The simulated trading sessions were administered on two levels.
Participants started level 1 with an initial capital of 10,000 fictitious
Swedish kronor (fSEK). Probability and size of gains/losses on
level 1, that is, the first marble-bag, were according to Table 3,
representing a trading system with both probabilities of wins and
expected value being in the trader’s favor. Level 2, according to
Table 4, represents a trading system where the expected value
again, but not the probability, was in the trader’s favor, thus
reflecting the charasterictics of a trend-following trading system.
The participants were informed of the probability and size of
gains/losses before starting the simulation.

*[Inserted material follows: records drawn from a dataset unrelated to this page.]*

Pathway: Biosynthesis of various plant secondary metabolites - Pectobacterium parmentieri RNS 08-42-1A
KEGG pathway ppar00999
Organism: Pectobacterium parmentieri RNS 08-42-1A (Prokaryotes > Bacteria > Enterobacteria > Pectobacterium)
Class: Metabolism > Biosynthesis of other secondary metabolites

Reactions
  L-Methionine => S-Adenosyl-L-methionine. Orthophosphate + Diphosphate + S-Adenosyl-L-methionine <=> ATP + L-Methionine + H2O (R00177, EC 2.5.1.6). Catalysed by S-adenosylmethionine synthetase: A8F97_21045, A8F97_21985.
  cis-beta-D-Glucosyl-2-hydroxycinnamate => cis-2-Hydroxycinnamate. cis-beta-D-Glucosyl-2-hydroxycinnamate + H2O <=> cis-2-Hydroxycinnamate + D-Glucose (R04998, EC 3.2.1.21). Catalysed by beta-glucosidase: A8F97_04075.
  3-Dehydroshikimate => 3,5-Dehydroshikimate. 3-Dehydroshikimate + NADP+ <=> 3,5-Dehydroshikimate + NADPH + H+ (R12885, EC 1.1.1.25). Catalysed by shikimate dehydrogenase: A8F97_21665.
# Aminobenzoate degradation - Woronichinia naegeliana
KEGG pathway wna00627
Organism: Woronichinia naegeliana (Prokaryotes > Bacteria > Cyanobacteriota > Woronichinia)
Only part of this genome's gene assignments is listed here.
Class: Metabolism > Xenobiotics biodegradation and metabolism

[Reactions]
  Phenol => 4-Hydroxybenzoate. 4-Hydroxybenzoate <=> Phenol + CO2 (R01238, EC 4.1.1.61). Catalysed by flavin prenyltransferase: KA717_26480.
  Benzamide => Benzoate. Benzamide + H2O <=> Benzoate + Ammonia (R05590, EC 3.5.1.4). Catalysed by amidase: KA717_31845.
PpGpp biosynthesis in Mycobacterium shinjukuense

Class: Purine metabolism. Proteins placed by automatic annotation (unreviewed entries).

Sub-pathway: ppGpp from GTP
Step 1 of 2: GTP diphosphokinase (EC 2.7.6.5). Genes: relA (MSHI_19430, A0A7I7MQI1)
  GTP + ATP = guanosine 3'-diphosphate 5'-triphosphate + AMP [RHEA:22088]
PpGpp biosynthesis in Stenotrophobium rhamnosiphilum

Class: Purine metabolism. Proteins placed by automatic annotation (unreviewed entries).

Sub-pathway: ppGpp from GDP
Step 1 of 1: guanosine-3',5'-bis(diphosphate) 3'-diphosphatase (EC 3.1.7.2). Genes: CJD38_10350 (A0A2T5MGI6)
  guanosine 3',5'-bis(diphosphate) + H2O = GDP + diphosphate + H(+) [RHEA:14253]
PpGpp biosynthesis in Hydrogenispora ethanolica

Class: Purine metabolism. Proteins placed by automatic annotation (unreviewed entries).

Sub-pathway: ppGpp from GTP
Step 1 of 2: GTP diphosphokinase (EC 2.7.6.5). Genes: EDC14_101710 (A0A4R1RI04)
  GTP + ATP = guanosine 3'-diphosphate 5'-triphosphate + AMP [RHEA:22088]
PpGpp biosynthesis in Trichococcus shcherbakoviae subsp. psychrophilus

Class: Purine metabolism. Proteins placed by automatic annotation (unreviewed entries).

Sub-pathway: ppGpp from GTP
Step 1 of 2: GTP diphosphokinase (EC 2.7.6.5). Genes: FHK04_05395 (A0A5C5E8H3)
  GTP + ATP = guanosine 3'-diphosphate 5'-triphosphate + AMP [RHEA:22088]

Not placed at a step:
Other members. Genes: FHK04_07945 (A0A5C5EA96)
Subunit: CDK5RAP2
Organism: Homo sapiens

Predicted complexes listed under this subunit:
HEPACAM, C1orf87, CDK5RAP2 [hu.MAP2]
Organism: Anthoceros agrestis
Source: MapMan bin assignment (PLAZA 5.0)

Protease (1):
AagrBONN_evm.TU.Sc2ySwM_362.1082

Protease (1):
AagrBONN_evm.TU.Sc2ySwM_344.2319

Stabilizing factor (4):
AagrBONN_evm.TU.Sc2ySwM_117.1034, AagrBONN_evm.TU.Sc2ySwM_117.1528, AagrBONN_evm.TU.Sc2ySwM_117.829, AagrBONN_evm.TU.Sc2ySwM_228.2222

Factor (1):
AagrBONN_evm.TU.Sc2ySwM_228.2816

Photoprotective factor (2):
AagrBONN_evm.TU.Sc2ySwM_117.1283, AagrBONN_evm.TU.Sc2ySwM_117.450

Assembly factor (1):
AagrBONN_evm.TU.Sc2ySwM_368.469

Assembly factor (1):
AagrBONN_evm.TU.Sc2ySwM_368.1753

Assembly factor (1):
AagrBONN_evm.TU.Sc2ySwM_369.321

MapMan bin: Photosynthesis > photophosphorylation > photosystem II > repair and reassembly cycle
Identifier: 1.1.1.4
Parent terms: is a Photosynthesis > photophosphorylation > photosystem II
Child terms with annotated genes: Photosynthesis > photophosphorylation > photosystem II > repair and reassembly cycle > protease (FtsH1/5) (1); Photosynthesis > photophosphorylation > photosystem II > repair and reassembly cycle > protease (FtsH2/8) (1); Photosynthesis > photophosphorylation > photosystem II > repair and reassembly cycle > stabilizing factor (ELIP) (4); Photosynthesis > photophosphorylation > photosystem II > repair and reassembly cycle > repair factor (PPL1) (1); Photosynthesis > photophosphorylation > photosystem II > repair and reassembly cycle > photoprotective factor (MPH1) (2); Photosynthesis > photophosphorylation > photosystem II > repair and reassembly cycle > assembly factor (HHL1) (1); Photosynthesis > photophosphorylation > photosystem II > repair and reassembly cycle > assembly factor (CYP38) (1); Photosynthesis > photophosphorylation > photosystem II > repair and reassembly cycle > assembly factor (LQY1) (1)
Protein homeostasis > ubiquitin-proteasome system > ubiquitin-fold protein conjugation > ubiquitin conjugation (ubiquitylation) > ubiquitin receptor regulatory protein (DA1)
Lactuca sativa, MapMan bin assignment (PLAZA 5.0)

Identifier: 19.2.2.1.6
Parent terms: is a Protein homeostasis > ubiquitin-proteasome system > ubiquitin-fold protein conjugation > ubiquitin conjugation (ubiquitylation)

Genes assigned to this bin (7):
- Lsat_1_v5_gn_1_19401
- Lsat_1_v5_gn_2_117281
- Lsat_1_v5_gn_2_87320
- Lsat_1_v5_gn_3_93281
- Lsat_1_v5_gn_6_113360
- Lsat_1_v5_gn_8_14561
- Lsat_1_v5_gn_8_14601
[Further reactions]
* (Glc)3 (GlcNAc)2 (Man)9 (PP-Dol)1 + Protein asparagine => Dolichyl diphosphate + (Glc)3 (GlcNAc)2 (Man)9 (Asn)1. Protein asparagine + G00008 <=> Dolichyl diphosphate + G00009 (R05976, EC 2.4.99.18). Catalysed by dolichyl-diphosphooligosaccharide---protein glycosyltransferase subunit 4: OST4 (100448501); dolichyl-diphosphooligosaccharide---protein glycosyltransferase: STT3A (100174363), STT3B (100457422); dolichyl-diphosphooligosaccharide---protein glycosyltransferase subunit 1 (ribophorin I): RPN1 (100171515); dolichyl-diphosphooligosaccharide---protein glycosyltransferase subunit 2 (ribophorin II): RPN2 (100189691); dolichyl-diphosphooligosaccharide---protein glycosyltransferase subunit DAD1/OST2: DAD1 (100172455); dolichyl-diphosphooligosaccharide---protein glycosyltransferase subunit DDOST/WBP1: DDOST (100174718); dolichyl-diphosphooligosaccharide---protein glycosyltransferase subunit MAGT1/TUSC3: MAGT1 (100171802), 100439898, TUSC3 (100458676); oligosaccharyltransferase complex subunit OSTC: 100434110, 100454252, 100459887, OSTC (100939044), 129047791, 129051109; transmembrane protein 258: TMEM258 (100436545); dolichyl-diphosphooligosaccharide--protein glycosyltransferase subunit KCP2: KRTCAP2 (100446392).
* Dolichol => Dolichyl phosphate. CTP + Dolichol <=> CDP + Dolichyl phosphate (R01018, EC 2.7.1.108). Catalysed by dolichol kinase: DOLK (100294666).
* GDP-mannose + Dolichyl phosphate => Dolichyl phosphate D-mannose. GDP-mannose + Dolichyl phosphate <=> GDP + Dolichyl phosphate D-mannose (R01009, EC 2.4.1.83). Catalysed by dolichol-phosphate mannosyltransferase: DPM1 (100447907); dolichol phosphate-mannose biosynthesis regulatory protein: DPM2 (100441080); dolichol-phosphate mannosyltransferase subunit 3: DPM3 (100173120).
* (GlcNAc)2 (Man)5 (Asn)1 => (GlcNAc)3 (Man)5 (Asn)1. UDP-N-acetyl-D-glucosamine + G00012 <=> UDP + G00013 (R05983, EC 2.4.1.101). Catalysed by alpha-1,3-mannosyl-glycoprotein beta-1,2-N-acetylglucosaminyltransferase: MGAT1 (100172524).
* Dolichyl diphosphate => Dolichyl phosphate. Dolichyl diphosphate + H2O <=> Dolichyl phosphate + Orthophosphate (R01004, EC 3.6.1.43). Catalysed by dolichyldiphosphatase: DOLPP1 (100459417).
* Polyprenol => Dolichol. Dolichol + NADP+ <=> Polyprenol + NADPH + H+ (R12299, EC 1.3.1.94). Catalysed by 3-oxo-5-alpha-steroid 4-dehydrogenase 3 / polyprenol reductase: SRD5A3 (100461714).
* Polyprenol => ditrans,polycis-Polyprenal. Polyprenol + NAD+ <=> ditrans,polycis-Polyprenal + NADH + H+ (R13402, EC 1.1.1.441). Catalysed by polyprenol dehydrogenase [NAD(P)H]: DHRSX (129047218).
* ditrans,polycis-Polyprenal => Dolichal. Dolichal + NADP+ <=> ditrans,polycis-Polyprenal + NADPH + H+ (R13444, EC 1.3.1.94). Catalysed by 3-oxo-5-alpha-steroid 4-dehydrogenase 3 / polyprenol reductase: SRD5A3.
* Dolichal => Dolichol. Dolichol + NADP+ <=> Dolichal + NADPH + H+ (R13403, EC 1.1.1.441). Catalysed by polyprenol dehydrogenase [NAD(P)H]: DHRSX.

[Interactions and regulation (reference wiring, genes placed by orthology)]
* Key: -> activation, -| inhibition, => induced expression, =| repressed expression, --- binding, -+- dissociation, ..> indirect effect, -/- lost interaction, ... state change.
* MAN1B1 is linked to MAN1A1/MAN1C1/MAN1A2 (relation type not given)
* MAN1A1/MAN1C1/MAN1A2 is linked to MGAT1 (relation type not given)

[Other genes on the map]
* ST6GAL2 (100456090): beta-galactoside alpha-2,6-sialyltransferase 2 isoform X1 [K00779; EC 2.4.3.1]

The pathway described above: N-Glycan biosynthesis - Pongo abelii (Sumatran orangutan)
KEGG pathway pon00510
Class: Metabolism > Glycan biosynthesis and metabolism

N-glycans or asparagine-linked glycans are major constituents of glycoproteins in eukaryotes. N-glycans are covalently attached to asparagine with the consensus sequence of Asn-X-Ser/Thr by an N-glycosidic bond, GlcNAc b1- Asn. Biosynthesis of N-glycans begins on the cytoplasmic face of the ER membrane with the transferase reaction of UDP-GlcNAc and the lipid-like precursor P-Dol (dolichol phosphate) to generate GlcNAc a1- PP-Dol. After sequential addition of monosaccharides by ALG glycosyltransferases, the N-glycan precursor is attached by the OST (oligosaccharyltransferase) complex to the polypeptide chain that is being synthesized and translocated through the ER membrane. The protein-bound N-glycan precursor is subsequently trimmed, extended, and modified in the ER and Golgi by a complex series of reactions catalyzed by membrane-bound glycosidases and glycosyltransferases. N-glycans thus synthesized are classified into three types: high-mannose type, complex type, and hybrid type. Defects in N-glycan biosynthesis lead to a variety of human diseases known as congenital disorders of glycosylation.

[Modules complete in this genome]
* N-glycan precursor biosynthesis (M00055)
* N-glycosylation by oligosaccharyltransferase (M00072)
* N-glycan precursor trimming (M00073)
* N-glycan biosynthesis, complex type (M00075)
BAG6
Organism: Macaca mulatta

Receptors in cell-cell communication lists:
1. NCR3 (Natural cytotoxicity triggering receptor 3): listed by ConnectomeDB2025; inferred from the human pair; PMID 18055229, 18852879, 24133212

Each level of simulation ended after fifty consecutive trades. If the
trader, at some point during simulation, lost all of his/her capital
before executing fifty trades, the simulation stopped and the trader
was not allowed to continue trading, neither on the present level
nor the next. The simulation also stopped if the trader’s
accumulated gains reached a total capital of 500% or more of
starting capital, for example, 10,000 fSEK growing to 50,000 fSEK.
Table 3. Probability of winning and losing trades in level 1
Level 1
Winning trades Losing trades
Percentage Amount Percentage Amount
55% 1:1 35% -1:1
5% 10:1 5% -5:1
60% 40%
To be able to participate at level 2, traders were required to
increase total capital to 150% of starting capital, or more. If
accumulated gains reached a total of 500% of starting capital, or
more, traders were automatically qualified to participate at level 2.
The amount at the end of level 1 made up the starting equity on
level 2. The more money the traders made at the first level, the
more money they had to invest at the next.
Table 4. Probability of winning and losing trades in level 2
Level 2
Winning trades Losing trades
Percentage Amount Percentage Amount
10% 1:1 56% -1:1
6% 2:1 10% -2:1
4% 3:1 4% -3:1
3% 5:1
3% 10:1
2% 20:1
2% 30:1
30% 70%
A profit of 1:1 implies that the trader wins an amount equal to the
amount risked. For example: A trader starts with 10,000 fSEK, and
he/she puts 1,500 fSEK at risk in the first stock offered. If it is a win
of 1:1, then he/she has gained 1,500 fSEK and his/her new balance
is 11,500 fSEK. Had the trade been a loosing trade of –5:1, the
trader would have only 2,500 fSEK left to trade with [10,000 – (5 x
1,500)] when offered the second stock.
Every participant received 100 SEK cash (approximately USD 10)
as payment before starting the simulated trading session. The
money was theirs to keep, given one restriction: If the trader at
some point of the simulation lost all of his/her fictitious capital,
he/she had to pay the money back, immediately. On the other side
if the trader was able to increase the starting capital at level 2 into
500% of starting capital or more (e.g., 15,000 fSEK increased to
75,000 fSEK or more), his/her payment was raised to 200 SEK cash
(approximately USD 20).
In short, the benefit of increasing the trading capital was at the first
level, to get to level 2, at the second level, to get a higher
remuneration. The disadvantage of losing all the fictitious money
was to pay the fee back.
All of the simulations took place in a small study/classroom and
lasted 60 – 90 minutes. Number of traders participating at the
same time ranged from one to six. The participants filled wins and
losses, amount at risk and equity balance into a form themselves
after a brief instruction. The person administrating the simulations
was facing the participants, so he could see them and their forms.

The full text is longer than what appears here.